[WORK INSTRUCTIONS]
Transcribe exactly everything in the data below from the line containing "CREBBP, FLT3, EP300" down to the line containing "Paper: PMC5006166 (part 5 of 26)", both lines included and nothing further.

----------------

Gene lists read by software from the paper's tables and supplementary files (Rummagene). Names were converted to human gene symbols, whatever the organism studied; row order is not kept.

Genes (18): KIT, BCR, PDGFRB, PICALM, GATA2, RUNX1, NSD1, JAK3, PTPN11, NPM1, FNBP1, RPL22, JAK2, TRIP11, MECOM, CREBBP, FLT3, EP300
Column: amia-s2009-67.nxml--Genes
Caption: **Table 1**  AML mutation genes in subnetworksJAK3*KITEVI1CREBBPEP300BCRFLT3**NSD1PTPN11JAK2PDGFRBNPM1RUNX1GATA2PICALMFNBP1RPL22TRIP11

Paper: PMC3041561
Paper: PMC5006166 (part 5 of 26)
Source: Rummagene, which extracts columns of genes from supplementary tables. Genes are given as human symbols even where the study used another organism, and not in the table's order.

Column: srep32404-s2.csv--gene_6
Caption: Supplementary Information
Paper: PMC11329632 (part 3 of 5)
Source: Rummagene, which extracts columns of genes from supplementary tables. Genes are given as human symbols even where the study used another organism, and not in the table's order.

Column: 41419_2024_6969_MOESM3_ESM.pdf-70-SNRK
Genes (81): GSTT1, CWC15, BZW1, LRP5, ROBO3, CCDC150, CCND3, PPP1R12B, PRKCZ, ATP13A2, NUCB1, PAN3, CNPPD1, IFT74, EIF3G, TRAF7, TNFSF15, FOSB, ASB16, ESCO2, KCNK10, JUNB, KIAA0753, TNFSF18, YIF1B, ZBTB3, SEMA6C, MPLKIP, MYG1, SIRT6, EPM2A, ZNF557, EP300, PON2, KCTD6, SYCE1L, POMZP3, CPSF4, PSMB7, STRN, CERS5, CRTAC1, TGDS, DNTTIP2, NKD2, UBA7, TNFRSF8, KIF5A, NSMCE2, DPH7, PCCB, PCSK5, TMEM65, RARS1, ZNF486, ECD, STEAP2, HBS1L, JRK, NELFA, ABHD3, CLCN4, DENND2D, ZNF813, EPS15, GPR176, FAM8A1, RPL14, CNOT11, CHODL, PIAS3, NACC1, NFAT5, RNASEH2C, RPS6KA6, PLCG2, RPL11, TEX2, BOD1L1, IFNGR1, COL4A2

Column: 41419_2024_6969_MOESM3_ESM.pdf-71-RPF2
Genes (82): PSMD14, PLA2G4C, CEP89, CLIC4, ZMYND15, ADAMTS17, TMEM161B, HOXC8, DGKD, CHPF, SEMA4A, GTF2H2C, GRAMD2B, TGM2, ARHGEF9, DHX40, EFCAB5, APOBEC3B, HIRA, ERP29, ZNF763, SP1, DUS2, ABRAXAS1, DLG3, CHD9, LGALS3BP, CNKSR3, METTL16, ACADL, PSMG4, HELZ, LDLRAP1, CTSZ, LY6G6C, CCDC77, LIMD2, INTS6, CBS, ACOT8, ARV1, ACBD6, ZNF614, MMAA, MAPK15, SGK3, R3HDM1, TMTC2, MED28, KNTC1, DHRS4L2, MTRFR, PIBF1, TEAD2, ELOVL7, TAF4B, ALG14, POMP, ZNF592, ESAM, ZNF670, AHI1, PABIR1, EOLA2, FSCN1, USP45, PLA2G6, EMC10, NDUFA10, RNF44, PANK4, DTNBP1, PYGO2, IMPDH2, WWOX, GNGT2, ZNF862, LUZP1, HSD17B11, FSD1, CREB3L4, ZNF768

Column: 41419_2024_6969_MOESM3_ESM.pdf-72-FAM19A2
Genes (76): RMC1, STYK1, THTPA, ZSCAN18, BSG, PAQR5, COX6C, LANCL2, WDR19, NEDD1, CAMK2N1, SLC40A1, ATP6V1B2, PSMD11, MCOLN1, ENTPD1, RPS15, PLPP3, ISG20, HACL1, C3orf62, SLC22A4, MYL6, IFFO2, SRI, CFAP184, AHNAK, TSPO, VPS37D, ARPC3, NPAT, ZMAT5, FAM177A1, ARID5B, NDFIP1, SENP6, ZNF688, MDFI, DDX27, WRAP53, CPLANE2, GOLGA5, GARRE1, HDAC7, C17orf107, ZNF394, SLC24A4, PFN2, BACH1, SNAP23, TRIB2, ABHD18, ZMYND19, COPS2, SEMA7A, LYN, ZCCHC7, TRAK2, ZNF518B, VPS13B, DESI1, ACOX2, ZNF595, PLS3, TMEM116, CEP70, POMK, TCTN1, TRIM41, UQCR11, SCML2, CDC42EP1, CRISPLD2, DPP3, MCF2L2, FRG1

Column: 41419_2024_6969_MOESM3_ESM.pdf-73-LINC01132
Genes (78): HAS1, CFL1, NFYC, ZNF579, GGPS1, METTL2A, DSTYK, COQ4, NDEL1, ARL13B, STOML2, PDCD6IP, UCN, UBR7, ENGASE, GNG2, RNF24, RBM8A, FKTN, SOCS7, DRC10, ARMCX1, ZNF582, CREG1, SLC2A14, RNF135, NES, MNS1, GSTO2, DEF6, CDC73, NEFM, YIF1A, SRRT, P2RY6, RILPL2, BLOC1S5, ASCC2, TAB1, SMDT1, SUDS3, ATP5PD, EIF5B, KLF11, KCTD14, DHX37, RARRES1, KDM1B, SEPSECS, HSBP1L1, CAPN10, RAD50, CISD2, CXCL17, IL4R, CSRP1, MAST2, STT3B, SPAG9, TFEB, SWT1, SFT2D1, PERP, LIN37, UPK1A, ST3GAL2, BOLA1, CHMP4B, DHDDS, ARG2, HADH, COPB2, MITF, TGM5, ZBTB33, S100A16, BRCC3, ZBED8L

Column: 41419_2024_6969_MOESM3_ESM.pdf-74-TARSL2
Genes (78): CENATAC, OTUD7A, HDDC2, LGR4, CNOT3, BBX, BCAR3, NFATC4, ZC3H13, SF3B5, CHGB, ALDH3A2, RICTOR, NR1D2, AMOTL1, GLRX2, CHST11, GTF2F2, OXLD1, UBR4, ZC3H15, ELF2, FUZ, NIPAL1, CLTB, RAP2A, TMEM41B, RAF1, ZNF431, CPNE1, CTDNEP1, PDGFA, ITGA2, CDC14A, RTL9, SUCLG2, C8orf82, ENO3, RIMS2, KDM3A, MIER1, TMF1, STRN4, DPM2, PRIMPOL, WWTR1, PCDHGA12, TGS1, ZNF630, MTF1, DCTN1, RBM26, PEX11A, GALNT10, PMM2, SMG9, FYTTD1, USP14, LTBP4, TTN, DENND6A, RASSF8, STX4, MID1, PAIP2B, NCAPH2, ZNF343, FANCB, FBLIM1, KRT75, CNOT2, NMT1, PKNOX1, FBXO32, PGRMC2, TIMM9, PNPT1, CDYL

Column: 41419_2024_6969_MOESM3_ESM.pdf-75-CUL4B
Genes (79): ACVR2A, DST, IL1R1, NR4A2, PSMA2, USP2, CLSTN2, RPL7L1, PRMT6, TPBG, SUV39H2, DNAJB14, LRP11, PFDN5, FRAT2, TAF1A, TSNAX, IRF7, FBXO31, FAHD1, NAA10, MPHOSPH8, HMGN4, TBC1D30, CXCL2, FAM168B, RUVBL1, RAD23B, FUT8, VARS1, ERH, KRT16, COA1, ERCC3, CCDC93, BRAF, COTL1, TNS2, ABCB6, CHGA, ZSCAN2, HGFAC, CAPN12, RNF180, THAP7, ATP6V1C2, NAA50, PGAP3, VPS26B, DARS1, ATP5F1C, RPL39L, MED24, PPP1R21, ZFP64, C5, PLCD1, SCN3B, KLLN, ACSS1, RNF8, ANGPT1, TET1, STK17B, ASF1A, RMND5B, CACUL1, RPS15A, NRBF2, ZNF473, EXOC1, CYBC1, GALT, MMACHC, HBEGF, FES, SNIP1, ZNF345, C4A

----------------

[SOLVED EXERCISE]
Genes (18): KIT, BCR, PDGFRB, PICALM, GATA2, RUNX1, NSD1, JAK3, PTPN11, NPM1, FNBP1, RPL22, JAK2, TRIP11, MECOM, CREBBP, FLT3, EP300
Column: amia-s2009-67.nxml--Genes
Caption: **Table 1**  AML mutation genes in subnetworksJAK3*KITEVI1CREBBPEP300BCRFLT3**NSD1PTPN11JAK2PDGFRBNPM1RUNX1GATA2PICALMFNBP1RPL22TRIP11

Paper: PMC3041561
Paper: PMC5006166 (part 5 of 26)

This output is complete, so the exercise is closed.